Data excerpts
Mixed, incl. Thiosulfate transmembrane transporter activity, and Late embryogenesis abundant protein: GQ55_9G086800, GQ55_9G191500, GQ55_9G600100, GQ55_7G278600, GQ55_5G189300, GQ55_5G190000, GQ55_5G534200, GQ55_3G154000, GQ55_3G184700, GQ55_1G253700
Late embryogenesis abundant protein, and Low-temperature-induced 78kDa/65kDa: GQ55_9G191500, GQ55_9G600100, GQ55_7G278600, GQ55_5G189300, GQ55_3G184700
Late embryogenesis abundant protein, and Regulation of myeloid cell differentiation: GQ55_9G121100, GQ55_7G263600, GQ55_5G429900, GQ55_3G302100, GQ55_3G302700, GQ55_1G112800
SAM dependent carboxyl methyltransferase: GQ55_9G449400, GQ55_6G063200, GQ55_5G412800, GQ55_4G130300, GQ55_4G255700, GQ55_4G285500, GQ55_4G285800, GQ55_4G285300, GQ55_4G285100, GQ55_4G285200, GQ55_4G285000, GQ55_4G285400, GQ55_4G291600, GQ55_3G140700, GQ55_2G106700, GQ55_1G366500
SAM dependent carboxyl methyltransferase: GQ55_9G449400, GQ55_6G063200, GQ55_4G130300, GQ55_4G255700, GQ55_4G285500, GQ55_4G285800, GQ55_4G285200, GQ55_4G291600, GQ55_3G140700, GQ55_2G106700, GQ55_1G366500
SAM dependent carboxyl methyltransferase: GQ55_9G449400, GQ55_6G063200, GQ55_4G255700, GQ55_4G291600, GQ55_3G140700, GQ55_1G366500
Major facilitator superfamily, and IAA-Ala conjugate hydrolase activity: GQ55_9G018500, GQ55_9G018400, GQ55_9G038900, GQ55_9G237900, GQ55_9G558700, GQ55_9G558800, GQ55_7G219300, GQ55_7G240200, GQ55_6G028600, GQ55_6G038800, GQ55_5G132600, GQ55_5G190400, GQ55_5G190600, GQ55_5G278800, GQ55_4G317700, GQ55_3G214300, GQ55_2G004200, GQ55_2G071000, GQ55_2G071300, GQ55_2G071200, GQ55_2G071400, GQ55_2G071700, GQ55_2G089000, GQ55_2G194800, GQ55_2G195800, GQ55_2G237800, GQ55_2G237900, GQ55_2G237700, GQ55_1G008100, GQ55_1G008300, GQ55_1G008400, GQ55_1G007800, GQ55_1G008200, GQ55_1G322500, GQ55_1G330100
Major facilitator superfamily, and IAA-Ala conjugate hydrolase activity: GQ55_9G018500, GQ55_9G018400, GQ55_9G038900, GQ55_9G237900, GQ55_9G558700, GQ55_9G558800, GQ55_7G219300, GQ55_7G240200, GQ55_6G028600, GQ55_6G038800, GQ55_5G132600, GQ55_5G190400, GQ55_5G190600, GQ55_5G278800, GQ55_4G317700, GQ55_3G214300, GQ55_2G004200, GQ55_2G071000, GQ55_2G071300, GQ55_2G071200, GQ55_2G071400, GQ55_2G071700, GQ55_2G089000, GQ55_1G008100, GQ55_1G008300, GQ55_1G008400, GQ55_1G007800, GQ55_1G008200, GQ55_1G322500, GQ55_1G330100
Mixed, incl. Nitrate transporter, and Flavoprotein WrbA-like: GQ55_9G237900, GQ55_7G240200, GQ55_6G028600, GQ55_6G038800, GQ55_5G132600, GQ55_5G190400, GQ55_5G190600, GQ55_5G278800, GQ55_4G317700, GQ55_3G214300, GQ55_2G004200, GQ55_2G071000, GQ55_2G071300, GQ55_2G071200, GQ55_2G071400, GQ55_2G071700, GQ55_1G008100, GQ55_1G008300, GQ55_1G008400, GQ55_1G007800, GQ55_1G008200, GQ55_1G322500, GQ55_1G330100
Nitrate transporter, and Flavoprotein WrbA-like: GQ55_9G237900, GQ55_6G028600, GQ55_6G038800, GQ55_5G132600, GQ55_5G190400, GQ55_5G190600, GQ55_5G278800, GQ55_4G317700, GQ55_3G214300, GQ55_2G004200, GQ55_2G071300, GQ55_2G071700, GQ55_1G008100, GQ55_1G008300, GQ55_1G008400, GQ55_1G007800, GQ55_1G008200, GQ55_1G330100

» PROMPT: The records above should be returned exactly.

» WRITTEN RESPONSE:
Mixed, incl. Thiosulfate transmembrane transporter activity, and Late embryogenesis abundant protein: GQ55_9G086800, GQ55_9G191500, GQ55_9G600100, GQ55_7G278600, GQ55_5G189300, GQ55_5G190000, GQ55_5G534200, GQ55_3G154000, GQ55_3G184700, GQ55_1G253700
Late embryogenesis abundant protein, and Low-temperature-induced 78kDa/65kDa: GQ55_9G191500, GQ55_9G600100, GQ55_7G278600, GQ55_5G189300, GQ55_3G184700
Late embryogenesis abundant protein, and Regulation of myeloid cell differentiation: GQ55_9G121100, GQ55_7G263600, GQ55_5G429900, GQ55_3G302100, GQ55_3G302700, GQ55_1G112800
SAM dependent carboxyl methyltransferase: GQ55_9G449400, GQ55_6G063200, GQ55_5G412800, GQ55_4G130300, GQ55_4G255700, GQ55_4G285500, GQ55_4G285800, GQ55_4G285300, GQ55_4G285100, GQ55_4G285200, GQ55_4G285000, GQ55_4G285400, GQ55_4G291600, GQ55_3G140700, GQ55_2G106700, GQ55_1G366500
SAM dependent carboxyl methyltransferase: GQ55_9G449400, GQ55_6G063200, GQ55_4G130300, GQ55_4G255700, GQ55_4G285500, GQ55_4G285800, GQ55_4G285200, GQ55_4G291600, GQ55_3G140700, GQ55_2G106700, GQ55_1G366500
SAM dependent carboxyl methyltransferase: GQ55_9G449400, GQ55_6G063200, GQ55_4G255700, GQ55_4G291600, GQ55_3G140700, GQ55_1G366500
Major facilitator superfamily, and IAA-Ala conjugate hydrolase activity: GQ55_9G018500, GQ55_9G018400, GQ55_9G038900, GQ55_9G237900, GQ55_9G558700, GQ55_9G558800, GQ55_7G219300, GQ55_7G240200, GQ55_6G028600, GQ55_6G038800, GQ55_5G132600, GQ55_5G190400, GQ55_5G190600, GQ55_5G278800, GQ55_4G317700, GQ55_3G214300, GQ55_2G004200, GQ55_2G071000, GQ55_2G071300, GQ55_2G071200, GQ55_2G071400, GQ55_2G071700, GQ55_2G089000, GQ55_2G194800, GQ55_2G195800, GQ55_2G237800, GQ55_2G237900, GQ55_2G237700, GQ55_1G008100, GQ55_1G008300, GQ55_1G008400, GQ55_1G007800, GQ55_1G008200, GQ55_1G322500, GQ55_1G330100
Major facilitator superfamily, and IAA-Ala conjugate hydrolase activity: GQ55_9G018500, GQ55_9G018400, GQ55_9G038900, GQ55_9G237900, GQ55_9G558700, GQ55_9G558800, GQ55_7G219300, GQ55_7G240200, GQ55_6G028600, GQ55_6G038800, GQ55_5G132600, GQ55_5G190400, GQ55_5G190600, GQ55_5G278800, GQ55_4G317700, GQ55_3G214300, GQ55_2G004200, GQ55_2G071000, GQ55_2G071300, GQ55_2G071200, GQ55_2G071400, GQ55_2G071700, GQ55_2G089000, GQ55_1G008100, GQ55_1G008300, GQ55_1G008400, GQ55_1G007800, GQ55_1G008200, GQ55_1G322500, GQ55_1G330100
Mixed, incl. Nitrate transporter, and Flavoprotein WrbA-like: GQ55_9G237900, GQ55_7G240200, GQ55_6G028600, GQ55_6G038800, GQ55_5G132600, GQ55_5G190400, GQ55_5G190600, GQ55_5G278800, GQ55_4G317700, GQ55_3G214300, GQ55_2G004200, GQ55_2G071000, GQ55_2G071300, GQ55_2G071200, GQ55_2G071400, GQ55_2G071700, GQ55_1G008100, GQ55_1G008300, GQ55_1G008400, GQ55_1G007800, GQ55_1G008200, GQ55_1G322500, GQ55_1G330100
Nitrate transporter, and Flavoprotein WrbA-like: GQ55_9G237900, GQ55_6G028600, GQ55_6G038800, GQ55_5G132600, GQ55_5G190400, GQ55_5G190600, GQ55_5G278800, GQ55_4G317700, GQ55_3G214300, GQ55_2G004200, GQ55_2G071300, GQ55_2G071700, GQ55_1G008100, GQ55_1G008300, GQ55_1G008400, GQ55_1G007800, GQ55_1G008200, GQ55_1G330100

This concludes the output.